### PROBLEM:
Below are the records; retype each one exactly.

### INFORMATION SHOWN:
****************
Organism: Panicum hallii
Source: MapMan bin assignment (PLAZA 5.0)

Genes assigned to this bin (4):
Pahal.3G016100, Pahal.2G090400, Pahal.3G233400, Pahal.5G117900

MapMan bin: Chromatin organisation > DNA methylation > RNA-directed DNA methylation (RdDM) pathway > downstream SUVH-DNAJ methylation reader complex > methylated DNA binding component SUVH1/3
Identifier: 12.5.1.16.1
Parent terms: is a Chromatin organisation > DNA methylation > RNA-directed DNA methylation (RdDM) pathway > downstream SUVH-DNAJ methylation reader complex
****************
### ANSWER:
Organism: Panicum hallii
Source: MapMan bin assignment (PLAZA 5.0)

Genes assigned to this bin (4):
Pahal.3G016100, Pahal.2G090400, Pahal.3G233400, Pahal.5G117900

MapMan bin: Chromatin organisation > DNA methylation > RNA-directed DNA methylation (RdDM) pathway > downstream SUVH-DNAJ methylation reader complex > methylated DNA binding component SUVH1/3
Identifier: 12.5.1.16.1
Parent terms: is a Chromatin organisation > DNA methylation > RNA-directed DNA methylation (RdDM) pathway > downstream SUVH-DNAJ methylation reader complex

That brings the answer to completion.